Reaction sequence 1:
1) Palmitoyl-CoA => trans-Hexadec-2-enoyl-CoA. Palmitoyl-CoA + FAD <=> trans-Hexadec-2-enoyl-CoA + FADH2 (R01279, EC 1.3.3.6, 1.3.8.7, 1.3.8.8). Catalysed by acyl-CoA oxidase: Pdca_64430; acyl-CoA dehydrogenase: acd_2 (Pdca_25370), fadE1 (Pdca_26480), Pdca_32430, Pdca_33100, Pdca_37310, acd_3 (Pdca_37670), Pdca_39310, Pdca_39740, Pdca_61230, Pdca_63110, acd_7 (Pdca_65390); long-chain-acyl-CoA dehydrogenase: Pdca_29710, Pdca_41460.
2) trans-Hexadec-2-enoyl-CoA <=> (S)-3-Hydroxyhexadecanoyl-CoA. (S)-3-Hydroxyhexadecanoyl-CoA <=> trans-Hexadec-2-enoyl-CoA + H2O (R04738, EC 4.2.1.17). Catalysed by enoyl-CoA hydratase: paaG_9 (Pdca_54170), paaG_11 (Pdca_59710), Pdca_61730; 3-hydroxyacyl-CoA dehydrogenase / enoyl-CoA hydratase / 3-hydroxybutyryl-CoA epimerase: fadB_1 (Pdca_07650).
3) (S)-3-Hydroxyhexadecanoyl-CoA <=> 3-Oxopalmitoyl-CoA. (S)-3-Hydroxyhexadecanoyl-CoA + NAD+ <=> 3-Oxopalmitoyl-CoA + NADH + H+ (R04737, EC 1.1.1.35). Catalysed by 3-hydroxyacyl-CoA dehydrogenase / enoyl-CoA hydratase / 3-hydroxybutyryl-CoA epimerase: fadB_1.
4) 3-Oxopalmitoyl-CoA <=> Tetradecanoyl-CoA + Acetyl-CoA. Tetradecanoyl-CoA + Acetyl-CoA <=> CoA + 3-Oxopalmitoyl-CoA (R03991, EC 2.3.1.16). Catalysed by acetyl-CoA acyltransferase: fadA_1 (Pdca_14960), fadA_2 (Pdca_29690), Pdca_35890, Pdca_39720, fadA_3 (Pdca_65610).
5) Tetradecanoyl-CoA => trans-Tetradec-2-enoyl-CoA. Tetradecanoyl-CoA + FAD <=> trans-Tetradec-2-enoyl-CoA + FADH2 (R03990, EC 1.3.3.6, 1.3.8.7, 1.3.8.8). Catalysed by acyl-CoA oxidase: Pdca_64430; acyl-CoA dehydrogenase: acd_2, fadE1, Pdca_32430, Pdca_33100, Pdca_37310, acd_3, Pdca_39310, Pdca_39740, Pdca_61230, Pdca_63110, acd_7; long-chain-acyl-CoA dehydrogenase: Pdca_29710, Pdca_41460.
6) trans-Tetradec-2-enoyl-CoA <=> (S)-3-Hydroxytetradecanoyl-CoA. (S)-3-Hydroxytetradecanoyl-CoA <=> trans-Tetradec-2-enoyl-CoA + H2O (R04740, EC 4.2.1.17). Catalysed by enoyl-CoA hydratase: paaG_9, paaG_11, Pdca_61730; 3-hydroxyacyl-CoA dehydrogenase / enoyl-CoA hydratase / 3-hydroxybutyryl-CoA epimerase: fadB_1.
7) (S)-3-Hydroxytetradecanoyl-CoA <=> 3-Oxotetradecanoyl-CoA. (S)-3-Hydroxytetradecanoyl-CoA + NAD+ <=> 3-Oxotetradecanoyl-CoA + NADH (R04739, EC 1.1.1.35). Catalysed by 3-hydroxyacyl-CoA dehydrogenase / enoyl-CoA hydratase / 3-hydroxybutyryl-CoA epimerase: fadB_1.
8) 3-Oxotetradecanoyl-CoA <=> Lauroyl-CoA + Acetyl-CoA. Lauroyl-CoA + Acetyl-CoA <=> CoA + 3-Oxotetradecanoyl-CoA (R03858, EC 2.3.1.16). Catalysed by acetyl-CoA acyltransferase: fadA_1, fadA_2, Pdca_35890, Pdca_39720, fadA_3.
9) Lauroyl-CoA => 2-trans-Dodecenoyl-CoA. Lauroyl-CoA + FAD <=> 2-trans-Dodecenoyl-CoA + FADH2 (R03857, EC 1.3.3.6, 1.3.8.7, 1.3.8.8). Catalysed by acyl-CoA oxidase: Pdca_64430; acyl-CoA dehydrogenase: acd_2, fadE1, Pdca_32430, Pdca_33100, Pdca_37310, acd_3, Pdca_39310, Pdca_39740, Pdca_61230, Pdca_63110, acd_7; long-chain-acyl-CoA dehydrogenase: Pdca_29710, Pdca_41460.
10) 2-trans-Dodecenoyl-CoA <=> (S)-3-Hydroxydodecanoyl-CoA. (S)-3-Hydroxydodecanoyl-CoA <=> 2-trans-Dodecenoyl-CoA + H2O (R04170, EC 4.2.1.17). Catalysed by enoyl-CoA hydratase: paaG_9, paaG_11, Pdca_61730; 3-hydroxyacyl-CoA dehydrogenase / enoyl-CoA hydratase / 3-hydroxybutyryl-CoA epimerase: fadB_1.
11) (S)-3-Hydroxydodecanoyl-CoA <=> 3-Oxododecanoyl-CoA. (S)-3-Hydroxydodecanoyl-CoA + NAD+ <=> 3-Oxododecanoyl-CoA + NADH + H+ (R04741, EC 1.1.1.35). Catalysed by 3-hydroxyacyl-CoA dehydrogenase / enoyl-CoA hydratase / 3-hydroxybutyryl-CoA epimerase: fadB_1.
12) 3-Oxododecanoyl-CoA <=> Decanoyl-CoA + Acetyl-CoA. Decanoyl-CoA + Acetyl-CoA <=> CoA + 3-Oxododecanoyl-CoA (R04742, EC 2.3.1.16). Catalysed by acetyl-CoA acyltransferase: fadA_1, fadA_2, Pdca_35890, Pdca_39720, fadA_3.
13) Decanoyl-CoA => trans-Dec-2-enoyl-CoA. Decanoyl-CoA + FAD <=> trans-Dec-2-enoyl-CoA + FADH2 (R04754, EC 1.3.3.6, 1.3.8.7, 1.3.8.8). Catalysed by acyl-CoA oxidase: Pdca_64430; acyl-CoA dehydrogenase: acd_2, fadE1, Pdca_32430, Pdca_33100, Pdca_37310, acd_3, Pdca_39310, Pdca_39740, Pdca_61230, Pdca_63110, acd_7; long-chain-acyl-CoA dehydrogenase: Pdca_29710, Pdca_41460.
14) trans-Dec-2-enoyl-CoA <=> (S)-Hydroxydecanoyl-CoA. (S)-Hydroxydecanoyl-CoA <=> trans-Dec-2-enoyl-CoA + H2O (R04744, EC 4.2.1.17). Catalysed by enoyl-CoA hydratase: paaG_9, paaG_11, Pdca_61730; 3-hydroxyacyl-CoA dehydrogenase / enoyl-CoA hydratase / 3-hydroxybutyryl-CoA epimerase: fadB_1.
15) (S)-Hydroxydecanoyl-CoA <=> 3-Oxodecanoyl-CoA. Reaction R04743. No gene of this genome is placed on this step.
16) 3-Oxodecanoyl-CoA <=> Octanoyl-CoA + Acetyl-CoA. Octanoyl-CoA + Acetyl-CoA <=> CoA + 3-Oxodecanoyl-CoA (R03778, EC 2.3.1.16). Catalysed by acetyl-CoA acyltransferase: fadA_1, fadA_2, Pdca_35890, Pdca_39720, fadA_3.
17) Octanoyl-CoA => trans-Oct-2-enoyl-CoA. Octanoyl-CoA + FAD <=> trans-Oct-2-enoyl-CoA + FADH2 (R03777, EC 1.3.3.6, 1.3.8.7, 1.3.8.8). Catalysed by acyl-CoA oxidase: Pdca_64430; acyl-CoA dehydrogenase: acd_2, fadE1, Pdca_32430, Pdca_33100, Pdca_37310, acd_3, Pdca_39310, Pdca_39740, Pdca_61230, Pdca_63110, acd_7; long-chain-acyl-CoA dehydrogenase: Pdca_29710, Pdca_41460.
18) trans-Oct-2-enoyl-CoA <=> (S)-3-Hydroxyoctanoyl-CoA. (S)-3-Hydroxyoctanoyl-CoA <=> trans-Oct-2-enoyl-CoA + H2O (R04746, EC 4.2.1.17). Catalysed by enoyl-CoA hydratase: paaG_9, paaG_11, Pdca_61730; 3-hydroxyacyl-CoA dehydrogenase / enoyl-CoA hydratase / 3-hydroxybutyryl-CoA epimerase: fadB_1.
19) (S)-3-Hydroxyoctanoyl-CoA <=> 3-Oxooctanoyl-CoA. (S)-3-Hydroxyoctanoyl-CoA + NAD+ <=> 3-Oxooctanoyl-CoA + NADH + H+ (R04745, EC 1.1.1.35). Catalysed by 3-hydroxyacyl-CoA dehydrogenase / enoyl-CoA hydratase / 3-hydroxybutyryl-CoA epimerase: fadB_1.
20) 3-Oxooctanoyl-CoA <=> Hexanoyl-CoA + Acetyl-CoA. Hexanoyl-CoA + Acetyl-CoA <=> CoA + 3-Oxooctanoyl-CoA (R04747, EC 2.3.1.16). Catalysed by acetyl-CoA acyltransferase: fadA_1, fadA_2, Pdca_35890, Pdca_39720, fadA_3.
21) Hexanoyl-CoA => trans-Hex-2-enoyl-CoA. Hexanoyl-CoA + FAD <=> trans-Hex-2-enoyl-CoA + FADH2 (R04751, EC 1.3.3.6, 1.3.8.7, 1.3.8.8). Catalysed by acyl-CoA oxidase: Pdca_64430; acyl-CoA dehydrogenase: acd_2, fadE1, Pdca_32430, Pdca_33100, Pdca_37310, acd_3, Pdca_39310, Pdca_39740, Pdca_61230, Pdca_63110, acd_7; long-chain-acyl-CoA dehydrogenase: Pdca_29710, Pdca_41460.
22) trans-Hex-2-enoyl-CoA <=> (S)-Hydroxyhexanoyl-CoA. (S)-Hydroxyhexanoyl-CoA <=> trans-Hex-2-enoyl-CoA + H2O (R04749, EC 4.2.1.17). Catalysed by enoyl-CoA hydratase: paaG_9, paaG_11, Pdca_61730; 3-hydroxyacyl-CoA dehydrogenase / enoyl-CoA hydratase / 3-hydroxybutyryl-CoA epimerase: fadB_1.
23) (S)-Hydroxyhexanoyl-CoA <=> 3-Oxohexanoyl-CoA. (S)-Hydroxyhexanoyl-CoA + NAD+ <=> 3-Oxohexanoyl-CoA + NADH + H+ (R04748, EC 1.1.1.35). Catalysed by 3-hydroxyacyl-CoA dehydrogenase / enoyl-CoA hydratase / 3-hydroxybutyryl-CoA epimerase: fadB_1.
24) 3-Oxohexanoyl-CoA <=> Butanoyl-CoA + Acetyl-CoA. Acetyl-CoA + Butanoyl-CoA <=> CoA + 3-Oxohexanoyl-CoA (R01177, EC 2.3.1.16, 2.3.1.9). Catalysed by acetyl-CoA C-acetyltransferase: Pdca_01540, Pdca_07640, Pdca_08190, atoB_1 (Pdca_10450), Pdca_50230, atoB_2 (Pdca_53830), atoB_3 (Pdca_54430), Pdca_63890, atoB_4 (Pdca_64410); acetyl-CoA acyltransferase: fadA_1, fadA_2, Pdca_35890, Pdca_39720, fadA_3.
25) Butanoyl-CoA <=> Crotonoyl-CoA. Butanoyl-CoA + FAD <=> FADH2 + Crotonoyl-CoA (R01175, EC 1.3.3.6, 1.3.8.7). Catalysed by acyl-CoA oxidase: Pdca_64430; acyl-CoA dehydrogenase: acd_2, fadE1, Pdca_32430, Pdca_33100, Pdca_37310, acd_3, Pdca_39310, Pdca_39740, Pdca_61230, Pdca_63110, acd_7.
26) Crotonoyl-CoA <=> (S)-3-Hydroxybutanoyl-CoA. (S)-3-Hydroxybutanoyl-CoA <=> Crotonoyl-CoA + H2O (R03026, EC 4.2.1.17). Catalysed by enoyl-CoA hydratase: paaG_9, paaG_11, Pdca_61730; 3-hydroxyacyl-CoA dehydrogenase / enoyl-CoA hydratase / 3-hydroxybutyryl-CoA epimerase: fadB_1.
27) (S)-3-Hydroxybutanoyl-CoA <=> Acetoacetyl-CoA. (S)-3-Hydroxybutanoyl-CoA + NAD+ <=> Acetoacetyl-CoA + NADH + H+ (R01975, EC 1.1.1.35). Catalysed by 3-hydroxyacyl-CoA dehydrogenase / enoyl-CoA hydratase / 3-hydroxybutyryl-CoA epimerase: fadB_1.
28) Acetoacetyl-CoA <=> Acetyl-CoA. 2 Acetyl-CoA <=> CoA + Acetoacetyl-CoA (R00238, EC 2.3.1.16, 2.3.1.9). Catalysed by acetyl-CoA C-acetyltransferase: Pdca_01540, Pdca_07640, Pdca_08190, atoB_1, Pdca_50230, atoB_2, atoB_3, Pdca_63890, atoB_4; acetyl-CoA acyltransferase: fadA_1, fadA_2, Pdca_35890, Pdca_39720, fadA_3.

++++

- Exercise description -
Return exactly the lines that run from the top of the listing above to the line containing "6) trans-Tetradec-2-enoyl-CoA <=>", please, keeping both end lines and leaving out everything else.

- Solution -
Reaction sequence 1:
1) Palmitoyl-CoA => trans-Hexadec-2-enoyl-CoA. Palmitoyl-CoA + FAD <=> trans-Hexadec-2-enoyl-CoA + FADH2 (R01279, EC 1.3.3.6, 1.3.8.7, 1.3.8.8). Catalysed by acyl-CoA oxidase: Pdca_64430; acyl-CoA dehydrogenase: acd_2 (Pdca_25370), fadE1 (Pdca_26480), Pdca_32430, Pdca_33100, Pdca_37310, acd_3 (Pdca_37670), Pdca_39310, Pdca_39740, Pdca_61230, Pdca_63110, acd_7 (Pdca_65390); long-chain-acyl-CoA dehydrogenase: Pdca_29710, Pdca_41460.
2) trans-Hexadec-2-enoyl-CoA <=> (S)-3-Hydroxyhexadecanoyl-CoA. (S)-3-Hydroxyhexadecanoyl-CoA <=> trans-Hexadec-2-enoyl-CoA + H2O (R04738, EC 4.2.1.17). Catalysed by enoyl-CoA hydratase: paaG_9 (Pdca_54170), paaG_11 (Pdca_59710), Pdca_61730; 3-hydroxyacyl-CoA dehydrogenase / enoyl-CoA hydratase / 3-hydroxybutyryl-CoA epimerase: fadB_1 (Pdca_07650).
3) (S)-3-Hydroxyhexadecanoyl-CoA <=> 3-Oxopalmitoyl-CoA. (S)-3-Hydroxyhexadecanoyl-CoA + NAD+ <=> 3-Oxopalmitoyl-CoA + NADH + H+ (R04737, EC 1.1.1.35). Catalysed by 3-hydroxyacyl-CoA dehydrogenase / enoyl-CoA hydratase / 3-hydroxybutyryl-CoA epimerase: fadB_1.
4) 3-Oxopalmitoyl-CoA <=> Tetradecanoyl-CoA + Acetyl-CoA. Tetradecanoyl-CoA + Acetyl-CoA <=> CoA + 3-Oxopalmitoyl-CoA (R03991, EC 2.3.1.16). Catalysed by acetyl-CoA acyltransferase: fadA_1 (Pdca_14960), fadA_2 (Pdca_29690), Pdca_35890, Pdca_39720, fadA_3 (Pdca_65610).
5) Tetradecanoyl-CoA => trans-Tetradec-2-enoyl-CoA. Tetradecanoyl-CoA + FAD <=> trans-Tetradec-2-enoyl-CoA + FADH2 (R03990, EC 1.3.3.6, 1.3.8.7, 1.3.8.8). Catalysed by acyl-CoA oxidase: Pdca_64430; acyl-CoA dehydrogenase: acd_2, fadE1, Pdca_32430, Pdca_33100, Pdca_37310, acd_3, Pdca_39310, Pdca_39740, Pdca_61230, Pdca_63110, acd_7; long-chain-acyl-CoA dehydrogenase: Pdca_29710, Pdca_41460.
6) trans-Tetradec-2-enoyl-CoA <=> (S)-3-Hydroxytetradecanoyl-CoA. (S)-3-Hydroxytetradecanoyl-CoA <=> trans-Tetradec-2-enoyl-CoA + H2O (R04740, EC 4.2.1.17). Catalysed by enoyl-CoA hydratase: paaG_9, paaG_11, Pdca_61730; 3-hydroxyacyl-CoA dehydrogenase / enoyl-CoA hydratase / 3-hydroxybutyryl-CoA epimerase: fadB_1.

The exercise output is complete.